[Collected data entries]
____________
- Found in complexes with one another: DRD1, INHBC [PMID 14734786].
- Found in complexes with one another: DRD1, INHBE [PMID 14734786].
- Found in complexes with one another: DRD1, INS [PMID 14734786].
- Found in complexes with one another: DRD1, JAG1 [PMID 14734786].
- Found in complexes with one another: DRD1, JAG2 [PMID 14734786].
- Found in complexes with one another: DRD1, KITLG [PMID 14734786].
- Found in complexes with one another: DRD1, KNG1 [PMID 14734786].
- Found in complexes with one another: DRD1, LEP [PMID 14734786].
- Found in complexes with one another: DRD1, LHB [PMID 14734786].
- Found in complexes with one another: DRD1, LIF [PMID 14734786].
- Found in complexes with one another: DRD1, LTA [PMID 14734786].
- Found in complexes with one another: DRD1, MLN [PMID 14734786].
- Found in complexes with one another: DRD1, MSTN [PMID 14734786].
- Found in complexes with one another: DRD1, NDP [PMID 14734786].
- Found in complexes with one another: DRD1, NGF [PMID 14734786].
- Found in complexes with one another: DRD1, NODAL [PMID 14734786].
- Found in complexes with one another: DRD1, NPPA [PMID 14734786].
- Found in complexes with one another: DRD1, NPY [PMID 14734786].
- Found in complexes with one another: DRD1, NRG1 [PMID 14734786].
- Found in complexes with one another: DRD1, NRG2 [PMID 14734786].
- Found in complexes with one another: DRD1, NRG3 [PMID 14734786].
- Found in complexes with one another: DRD1, NRG4 [PMID 14734786].
- Found in complexes with one another: DRD1, NTF3 [PMID 14734786].
- Found in complexes with one another: DRD1, NTF4 [PMID 14734786].
- Found in complexes with one another: DRD1, OXT [PMID 14734786].
- Found in complexes with one another: DRD1, PDGFA [PMID 14734786].
- Found in complexes with one another: DRD1, PDGFB [PMID 14734786].
- Found in complexes with one another: DRD1, POMC [PMID 14734786].
- Found in complexes with one another: DRD1, PPY [PMID 14734786].
- Found in complexes with one another: DRD1, PRL [PMID 14734786].
- Found in complexes with one another: DRD1, PRLH [PMID 14734786].
- Found in complexes with one another: DRD1, PYY [PMID 14734786].
- Found in complexes with one another: DRD1, SCT [PMID 14734786].
- Found in complexes with one another: DRD1, SHH [PMID 14734786].
- Found in complexes with one another: DRD1, SST [PMID 14734786].
- Found in complexes with one another: DRD1, TAC1 [PMID 14734786].
- Found in complexes with one another: DRD1, TAC3 [PMID 14734786].
- Found in complexes with one another: DRD1, TGFA [PMID 14734786].
Max: innate immunity interactions
Curated in InnateDB. Organism: Mus musculus.

Max interacts with Irf9 (physical association; Irf9 dna). electrophoretic mobility supershift assay, fibroblast, connective tissue, PMID 9207073
Max interacts with Myc (physical association). coimmunoprecipitation, epithelial cell, mammary epithelium, PMID 17471507; coimmunoprecipitation, PMID 15361884; two hybrid, PMID 9528857
[Genes]
COMMD3-BMI1 (100532731): COMMD3-BMI1 readthrough [K11459]
SSX3 (10214): SSX family member 3 [K15624]
CDK9 (1025): cyclin dependent kinase 9 [K02211; EC 2.7.11.22, 2.7.11.23]
CDKN1A (1026): cyclin dependent kinase inhibitor 1A [K06625]
CDKN1B (1027): cyclin dependent kinase inhibitor 1B [K06624]
IGH (102723407): immunoglobulin heavy variable 4-38-2-like [K06856]
CDKN2C (1031): cyclin dependent kinase inhibitor 2C [K06622]
CEBPA (1050): CCAAT enhancer binding protein alpha [K09055]
CEBPB (1051): CCAAT enhancer binding protein beta [K10048]
CEBPE (1053): CCAAT enhancer binding protein epsilon [K10051]
GADD45G (10912): growth arrest and DNA damage inducible gamma [K04402]
H3C14 (126961): H3 clustered histone 14 [K11253]
CSF1R (1436): colony stimulating factor 1 receptor [K05090; EC 2.7.10.1]
CSF2 (1437): colony stimulating factor 2 [K05427]
DDB2 (1643): damage specific DNA binding protein 2 [K10140]
GADD45A (1647): growth arrest and DNA damage inducible alpha [K04402]
DDIT3 (1649): DNA damage inducible transcript 3 [K04452]
DDX5 (1655): DEAD-box helicase 5 [K12823; EC 5.6.2.7]
DEFA1 (1667): defensin alpha 1 [K05230]
DEFA3 (1668): defensin alpha 3 [K05230]
DEFA4 (1669): defensin alpha 4 [K05230]
DEFA5 (1670): defensin alpha 5 [K05230]
DEFA6 (1671): defensin alpha 6 [K05230]
PTCRA (171558): pre T cell antigen receptor alpha [K06056]
DUSP6 (1848): dual specificity phosphatase 6 [K21946; EC 3.1.3.16, 3.1.3.48]
ELANE (1991): elastase, neutrophil expressed [K01327; EC 3.4.21.37]
ELK4 (2005): ETS transcription factor ELK4 [K04376]
ERG (2078): ETS transcription factor ERG [K09435]
ETV1 (2115): ETS variant transcription factor 1 [K09431]
ETV4 (2118): ETS variant transcription factor 4 [K15592]
ETV5 (2119): ETS variant transcription factor 5 [K15593]
ETV6 (2120): ETS variant transcription factor 6 [K03211]
EWSR1 (2130): EWS RNA binding protein 1 [K13209]
EYA1 (2138): EYA transcriptional coactivator and phosphatase 1 [K15616; EC 3.1.3.48]
FCGR1A (2209): Fc gamma receptor Ia [K06498]
JMJD1C (221037): jumonji domain containing 1C [K11449; EC 1.14.11.-]
FOXO1 (2308): forkhead box O1 [K07201]
FLI1 (2313): Fli-1 proto-oncogene, ETS transcription factor [K09436]
FLT1 (2321): fms related receptor tyrosine kinase 1 [K05096; EC 2.7.10.1]
FLT3 (2322): fms related receptor tyrosine kinase 3 [K05092; EC 2.7.10.1]
FUS (2521): FUS RNA binding protein [K13098]
FUT8 (2530): fucosyltransferase 8 [K00717; EC 2.4.1.68]
SIN3A (25942): SIN3 transcription regulator family member A [K11644]
SS18L1 (26039): SS18L1 subunit of BAF chromatin remodeling complex [K15623]
NUPR1 (26471): nuclear protein 1, transcriptional regulator [K15626]
SSX7 (280658): SSX family member 7 [K15624]
GRIA3 (2892): glutamate ionotropic receptor AMPA type subunit 3 [K05199]
TLX3 (30012): T cell leukemia homeobox 3 [K15607]
GZMB (3002): granzyme B [K01353; EC 3.4.21.79]
H3-3A (3020): H3.3 histone A [K11253]
H3-3B (3021): H3.3 histone B [K11253]
HDAC1 (3065): histone deacetylase 1 [K06067; EC 3.5.1.98]
HDAC2 (3066): histone deacetylase 2 [K06067; EC 3.5.1.98]
HHEX (3087): hematopoietically expressed homeobox [K08024]
TLX1 (3195): T cell leukemia homeobox 1 [K09340]
HOXA9 (3205): homeobox A9 [K21950]
HOXA10 (3206): homeobox A10 [K17443]
HOXA11 (3207): homeobox A11 [K21951]
HPGD (3248): 15-hydroxyprostaglandin dehydrogenase [K00069; EC 1.1.1.141]
BIRC2 (329): baculoviral IAP repeat containing 2 [K16060]
BIRC3 (330): baculoviral IAP repeat containing 3 [K16060]
H3C15 (333932): H3 clustered histone 15 [K11253]
ID2 (3398): inhibitor of DNA binding 2 [K17693]
H3Y2 (340096): H3.Y histone 2 [K11253]
IGF1 (3479): insulin like growth factor 1 [K05459]
IGF1R (3480): insulin like growth factor 1 receptor [K05087; EC 2.7.10.1]
IGFBP3 (3486): insulin like growth factor binding protein 3 [K10138]
IL2RB (3560): interleukin 2 receptor subunit beta [K05069]
IL3 (3562): interleukin 3 [K04736]
IL6 (3569): interleukin 6 [K05405]
CXCL8 (3576): C-X-C motif chemokine ligand 8 [K10030]
ITGAM (3684): integrin subunit alpha M [K06461]
ITGB7 (3695): integrin subunit beta 7 [K06590]
JUP (3728): junction plakoglobin [K10056]
H3Y1 (391769): H3.Y histone 1 [K11253]
LMO2 (4005): LIM domain only 2 [K15612]
LYL1 (4066): LYL1 basic helix-loop-helix family member [K15604]
SMAD1 (4086): SMAD family member 1 [K04676]
MAF (4094): MAF bZIP transcription factor [K09035]
MAX (4149): MYC associated factor X [K04453]
MDM2 (4193): MDM2 proto-oncogene [K06643; EC 2.3.2.27]
MEF2C (4208): myocyte enhancer factor 2C [K04454]
MEIS1 (4211): Meis homeobox 1 [K15613]
MEN1 (4221): menin 1 [K14970]
MET (4233): MET proto-oncogene, receptor tyrosine kinase [K05099; EC 2.7.10.1]
MITF (4286): melanocyte inducing transcription factor [K09455]
MLF1 (4291): myeloid leukemia factor 1 [K15622]
KMT2A (4297): lysine methyltransferase 2A [K09186; EC 2.1.1.354]
MLLT1 (4298): MLLT1 super elongation complex subunit [K15187]
AFF1 (4299): ALF transcription elongation factor 1 [K15184]
MLLT3 (4300): MLLT3 super elongation complex subunit [K15187]
MMP3 (4314): matrix metallopeptidase 3 [K01394; EC 3.4.24.17]
MMP9 (4318): matrix metallopeptidase 9 [K01403; EC 3.4.24.35]
MPO (4353): myeloperoxidase [K10789; EC 1.11.2.2]
H3-5 (440093): H3.5 histone [K11253]
H3-7 (440686): H3.7 histone (putative) [K11253]
MYC (4609): MYC proto-oncogene, bHLH transcription factor [K04377]
MYCN (4613): MYCN proto-oncogene, bHLH transcription factor [K09109]
GADD45B (4616): growth arrest and DNA damage inducible beta [K04402]
ATF1 (466): activating transcription factor 1 [K09053]
ATM (472): ATM serine/threonine kinase [K04728; EC 2.7.11.1]
NFKB1 (4790): nuclear factor kappa B subunit 1 [K02580]
NGFR (4804): nerve growth factor receptor [K02583]
NTRK1 (4914): neurotrophic receptor tyrosine kinase 1 [K03176; EC 2.7.10.1]
PAX3 (5077): paired box 3 [K09381]
PAX5 (5079): paired box 5 [K09383]
PAX7 (5081): paired box 7 [K09381]
PBX1 (5087): PBX homeobox 1 [K09355]
PBX3 (5090): PBX homeobox 3 [K15610]
KLF3 (51274): KLF transcription factor 3 [K15605]
WNT16 (51384): Wnt family member 16 [K01558]
POLK (51426): DNA polymerase kappa [K03511; EC 2.7.7.7]
ETV7 (51513): ETS variant transcription factor 7 [K03211]
PDGFA (5154): platelet derived growth factor subunit A [K04359]
SIX4 (51804): SIX homeobox 4 [K15615]
CDK14 (5218): cyclin dependent kinase 14 [K08821; EC 2.7.11.22]
PLAT (5327): plasminogen activator, tissue type [K01343; EC 3.4.21.68]
PLAU (5328): plasminogen activator, urokinase [K01348; EC 3.4.21.73]
PML (5371): PML nuclear body scaffold [K10054; EC 2.3.2.-]
PPARG (5468): peroxisome proliferator activated receptor gamma [K08530]
FEV (54738): FEV transcription factor, ETS family member [K09437]
SSX4B (548313): SSX family member 4B [K15624]
PRCC (5546): proline rich mitotic checkpoint control factor [K13105]
BMP2K (55589): BMP2 inducible kinase [K08854; EC 2.7.11.1]
PTK2 (5747): protein tyrosine kinase 2 [K05725; EC 2.7.10.2]
BAK1 (578): BCL2 antagonist/killer 1 [K14021]
BAX (581): BCL2 associated X, apoptosis regulator [K02159]
RARA (5914): retinoic acid receptor alpha [K08527]
REL (5966): REL proto-oncogene, NF-kB subunit [K09254]
BCL2A1 (597): BCL2 related protein A1 [K02162]
RELA (5970): RELA proto-oncogene, NF-kB subunit [K04735]
BCL2L1 (598): BCL2 like 1 [K04570]
BCL6 (604): BCL6 transcription repressor [K15618]
RXRA (6256): retinoid X receptor alpha [K08524]
RXRB (6257): retinoid X receptor beta [K08525]
RXRG (6258): retinoid X receptor gamma [K08526]
NFKBIZ (64332): NFKB inhibitor zeta [K14242]
BMI1 (648): BMI1 proto-oncogene, polycomb ring finger [K11459]
BCL11B (64919): BCL11 transcription factor B [K22046]
SIX1 (6495): SIX homeobox 1 [K15614]
H3C13 (653604): H3 clustered histone 13 [K11253]
SP1 (6667): Sp1 transcription factor [K04684]
SPI1 (6688): Spi-1 proto-oncogene [K09438]
SPINT1 (6692): serine peptidase inhibitor, Kunitz type 1 [K15619]
SSX1 (6756): SSX family member 1 [K15624]
SSX2 (6757): SSX family member 2 [K15624]
SSX5 (6758): SSX family member 5 [K15624]
SSX4 (6759): SSX family member 4 [K15624]
SS18 (6760): SS18 subunit of BAF chromatin remodeling complex [K15623]
TCF3 (6929): transcription factor 3 [K09063]
ZEB1 (6935): zinc finger E-box binding homeobox 1 [K09299]
TFE3 (7030): transcription factor binding to IGHM enhancer 3 [K09105]
TGFBR2 (7048): transforming growth factor beta receptor 2 [K04388; EC 2.7.11.30]
TSPAN7 (7102): tetraspanin 7 [K06571]
TMPRSS2 (7113): transmembrane serine protease 2 [K09633; EC 3.4.21.122]
TP53 (7157): tumor protein p53 [K04451]
TRAF1 (7185): TNF receptor associated factor 1 [K03172]
SSX2B (727837): SSX family member 2B [K15624]
DEFA1B (728358): defensin alpha 1B [K05230]
KDM6A (7403): lysine demethylase 6A [K11447; EC 1.14.11.68]
NSD2 (7468): nuclear receptor binding SET domain protein 2 [K11424; EC 2.1.1.357]
WT1 (7490): WT1 transcription factor [K09234]
ZBTB16 (7704): zinc finger and BTB domain containing 16 [K10055]
ZBTB17 (7709): zinc finger and BTB domain containing 17 [K10500]
PAX8 (7849): paired box 8 [K09293]
IL1R2 (7850): interleukin 1 receptor type 2 [K04387]
ASPSCR1 (79058): ASPSCR1 tether for SLC2A4, UBX domain containing [K15627]
NR4A3 (8013): nuclear receptor subfamily 4 group A member 3 [K08559]
HMGA2 (8091): high mobility group AT-hook 2 [K09283]
TAF15 (8148): TATA-box binding protein associated factor 15 [K14651]
H3-4 (8290): H3.4 histone, cluster member [K11253]
H3C1 (8350): H3 clustered histone 1 [K11253]
H3C4 (8351): H3 clustered histone 4 [K11253]
H3C3 (8352): H3 clustered histone 3 [K11253]
H3C6 (8353): H3 clustered histone 6 [K11253]
H3C11 (8354): H3 clustered histone 11 [K11253]
H3C8 (8355): H3 clustered histone 8 [K11253]
H3C12 (8356): H3 clustered histone 12 [K11253]
H3C10 (8357): H3 clustered histone 10 [K11253]
H3C2 (8358): H3 clustered histone 2 [K11253]
DOT1L (84444): DOT1 like histone lysine methyltransferase [K11427; EC 2.1.1.360]
SUPT3H (8464): SPT3 homolog, SAGA and STAGA complex component [K11313]
SLC45A3 (85414): solute carrier family 45 member 3 [K15379]
RUNX2 (860): RUNX family transcription factor 2 [K09278]
RUNX1 (861): RUNX family transcription factor 1 [K08367]
RUNX1T1 (862): RUNX1 partner transcriptional co-repressor 1 [K10053]
PROM1 (8842): prominin 1 [K06532]
LDB1 (8861): LIM domain binding 1 [K15617]
PER2 (8864): period circadian regulator 2 [K02633]
CCNA2 (890): cyclin A2 [K06627]
CCNA1 (8900): cyclin A1 [K06627]
BAIAP3 (8938): BAI1 associated protein 3 [K15621]
CCND2 (894): cyclin D2 [K10151]
H3C7 (8968): H3 clustered histone 7 [K11253]
CCNT1 (904): cyclin T1 [K15188]
CCNT2 (905): cyclin T2 [K15188]
CD14 (929): CD14 molecule [K04391]
CD86 (942): CD86 molecule [K05413]
CD40 (958): CD40 molecule [K03160]
NCOR1 (9611): nuclear receptor corepressor 1 [K04650]
ARNT2 (9915): aryl hydrocarbon receptor nuclear translocator 2 [K15589]
SERP1 (Homo sapiens): relations recorded in Comparative Toxicogenomics Database

SERP1 is affected by Gold [PMID 28433809]; aflatoxin B1 [PMID 27153756]; all-trans-retinoic acid [PMID 33167477]; bisphenol A [PMID 25181051, 30903817]; cadmium atom [PMID 35301059]; celastrol [PMID 17010675]; cisplatin [PMID 19561079, 27392435]; clothianidin [PMID 31626844]; copper(II) sulfate [PMID 19549813]; cyclosporin A [PMID 19770486, 20106945, 21632981, 25562108, 27989131]; diuron [PMID 35967413]; doxorubicin [PMID 29803840]; entinostat [PMID 27188386]; gedunin [PMID 17010675]; genistein [PMID 17341692, 26865667]; methylmercury chloride [PMID 28001369]; nickel atom [PMID 25583101]; ozone [PMID 35430440]; paracetamol [PMID 29067470, 33387578]; poly(ethylene imine) [PMID 28433809]; sodium arsenite [PMID 28595984, 34032870]; sunitinib [PMID 31533062]; thapsigargin [PMID 22378314, 24247028]; trichostatin A [PMID 24935251]; tunicamycin [PMID 22378314, 29453283].
SERP1 is affected by valproic acid [PMID 23179753, 24383497, 29154799]; vorinostat [PMID 27188386].
glutathione-BPDE conjugate
Homo sapiens, Comparative Toxicogenomics Database, MeSH C113118

Interactions in context:
- ABCC1 protein affects the export of glutathione-BPDE conjugate (PMID 22899102)
- ABCC2 protein affects the export of glutathione-BPDE conjugate (PMID 22899102)
# 4-hydroxybenzoate polyprenyltransferase
KEGG ortholog K06125
Symbol: COQ2
EC: 2.5.1.39

Reactions catalysed:
- all-trans-Polyprenyl diphosphate + 4-Hydroxybenzoate <=> 4-Hydroxy-3-polyprenylbenzoate + Diphosphate (R05000)
- all-trans-Hexaprenyl diphosphate + 4-Hydroxybenzoate <=> 3-Hexaprenyl-4-hydroxybenzoate + Diphosphate (R05616)
- all-trans-Nonaprenyl diphosphate + 4-Hydroxybenzoate <=> Diphosphate + 3-Nonaprenyl-4-hydroxybenzoate (R07273)

Pathways:
- Ubiquinone and other terpenoid-quinone biosynthesis (map00130)
- Metabolic pathways (map01100)
- Biosynthesis of secondary metabolites (map01110)
- Biosynthesis of cofactors (map01240)

Modules:
- Ubiquinone biosynthesis, eukaryotes, 4-hydroxybenzoate + polyprenyl-PP => ubiquinone (M00128)

Diseases:
- Coenzyme Q10 deficiency (H00999)
- Multiple system atrophy (H01614)

Functional classification:
- KEGG Orthology (KO) > Brite Hierarchies > Protein families: metabolism > Prenyltransferases
- Enzymes > 2. Transferases > 2.5  Transferring alkyl or aryl groups, other than methyl groups > 2.5.1  Transferring alkyl or aryl groups, other than methyl groups (only sub-subclass identified to date) > 2.5.1.39  4-hydroxybenzoate polyprenyltransferase
- Prenyltransferases > Compound prenylation > 4HB prenyltransferase

Genes in model organisms:
- Homo sapiens (human): COQ2
- Mus musculus (house mouse): Coq2
- Drosophila melanogaster (fruit fly): Coq2
- Caenorhabditis elegans (nematode): coq-2
- Saccharomyces cerevisiae (budding yeast): COQ2
- Arabidopsis thaliana (thale cress): PPT1
- Rattus norvegicus (rat): Coq2
- Danio rerio (zebrafish): coq2
- Schizosaccharomyces pombe (fission yeast): ppt1
- Oryza sativa japonica (Japanese rice): 4345268, 4345469

Cross-references:
- COG: COG0382
- GO: 0047293 0002083

References:
- Forsgren M et al. Isolation and functional expression of human COQ2, a gene encoding a polyprenyl transferase involved in the synthesis of CoQ. Biochem J 382:519-26 (2004) doi:10.1042/BJ20040261
- Okada K et al. The AtPPT1 gene encoding 4-hydroxybenzoate polyprenyl diphosphate transferase in ubiquinone biosynthesis is required for embryo development in Arabidopsis thaliana. Plant Mol Biol 55:567-77 (2004) doi:10.1007/s11103-004-1298-4
# guanidine:carbon-dioxide ligase (ADP-forming)
KEGG reaction R13626

Equation:
ATP + Guanidine + HCO3- <=> ADP + Orthophosphate + Carboxyguanidine

Pathways:
Atrazine degradation (map00791)
Microbial metabolism in diverse environments (map01120)

Enzymes:
guanidine carboxylase (EC 6.3.4.26)

Orthologs:
urea/guanidine carboxylase (uca, K01941)
Epop (MGI:MGI:2143991)
GO-CAM causal activity model. Organism: Mus musculus.

Annotated activities:
- Epop acts causally upstream of or within neuron fate commitment [mutant phenotype: PMID 23180766]
- Epop has protein binding; input Gtf2e2 [physical interaction: PMID 23180766]
- Epop has protein binding; input Suz12 [physical interaction: PMID 23180766]
- Epop has protein binding; input Eed [physical interaction: PMID 23180766]
Piperonyl Butoxide
Danio rerio, Comparative Toxicogenomics Database, MeSH D010882

Interactions in context:
- Ethanol promotes the reaction [SHHA protein affects the susceptibility to Piperonyl Butoxide] (PMID 32767777)
- Piperonyl Butoxide promotes the reaction [SHHA protein affects the susceptibility to Ethanol] (PMID 32767777)
- SHHA protein affects the susceptibility to Piperonyl Butoxide (PMID 32767777)

Effects on cell and tissue processes:
- Ethanol promotes the reaction [SHHA protein affects the reaction [Piperonyl Butoxide affects embryo development]], in Embryo, Nonmammalian, Head (PMID 32767777)
- Ethanol promotes the reaction [[SHHA protein affects the susceptibility to Piperonyl Butoxide] which affects embryo development], in Embryo, Nonmammalian, Head (PMID 32767777)
- Piperonyl Butoxide affects embryo development, in Embryo, Nonmammalian, Head (PMID 32767777)
- Piperonyl Butoxide affects embryo development, in Embryo, Nonmammalian, Face (PMID 32767777)
- Piperonyl Butoxide promotes the reaction [SHHA protein affects the reaction [Ethanol affects embryo development]], in Embryo, Nonmammalian, Head (PMID 32767777)
- Piperonyl Butoxide promotes the reaction [[SHHA protein affects the susceptibility to Ethanol] which affects embryo development], in Embryo, Nonmammalian, Head (PMID 32767777)
- SHHA protein affects the reaction [Piperonyl Butoxide affects embryo development], in Embryo, Nonmammalian, Head (PMID 32767777)
- [SHHA protein affects the susceptibility to Piperonyl Butoxide] which affects embryo development, in Embryo, Nonmammalian, Head (PMID 32767777)
Organism: Homo sapiens
Source: Surfaceome, functional category of intercellular communication
Parent category: transporter

Members (8):
SLC38A1, SLC38A11, SLC38A2, SLC38A4, SLC38A5, SLC38A8, SLC38A9, TMEM104

Category: slc38
Complex: BAG1-HSP70 complex
Species: Homo sapiens
Database: CORUM
Description: Since the authors did not specify HSP70, we used isoform HSPA1A.
Functions: protein folding
Purification: affinity chromatography technology
Reference: PMID 9305631

Subunits (2):
- HSPA1A (heat shock protein family A (Hsp70) member 1A): Heat shock 70 kDa protein 1A; 2 copies
- BAG1 (BAG cochaperone 1): BAG family molecular chaperone regulator 1; 2 copies
4-benzhydryloxy-1-(3-(1H-tetrazol-5-yl-)-propyl)piperidine
organism not stated, Comparative Toxicogenomics Database, MeSH C116322

4-benzhydryloxy-1-(3-(1H-tetrazol-5-yl-)-propyl)piperidine results in decreased activity of protein:
- HPGDS (PMID 19359520)
Alternate Carbon source in Escherichia coli DH1
Subsystem of iECDH1ME8569_1439, a genome-scale metabolic model of Escherichia coli DH1. It holds 2 reactions and 1 gene.
The model file names no subsystems; reactions are grouped by the subsystem or pathway that their identifiers have in BiGG, VMH, KEGG or MetaCyc.

- N Acetyl D galactosamine 6 phosphate + H2O => D Galactosamine 6 phosphate + Ammonium in the cytosol. D Galactosamine 6 phosphate isomerase, encoded by EcDH1_0564.
- D Galactosamine 6 phosphate + H2O => Ammonium + D-Tagatose 6-phosphate in the cytosol. N Acetyl D Galactosamine 6 phosphate isomerase (EC 5.3.1.-), encoded by EcDH1_0564.
Drug: Netobimin (USAN/INN)
KEGG drug D05149

Properties:
* Formula: C14H20N4O7S2
* Exact mass: 420.0773
* Mol weight: 420.47

Efficacy:
* Anthelmintic (veterinary)

Cross-references:
* CAS: 88255-01-0
* PubChem: 47206873
* LigandBox: D05149
* NIKKAJI: J134.938D
Curated chemical-gene interactions, Comparative Toxicogenomics Database
Organism: Phalacrocorax carbo

The compound analog results in decreased expression of mRNA:
- GPX3 (PMID 16509360)

Compound: Hexachlorocyclohexane (MeSH D001556)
____________
- **Task**:
Each line in the entries above that includes the string "finger" adds to the count; state that count only.

- **Response for this exercise**:
4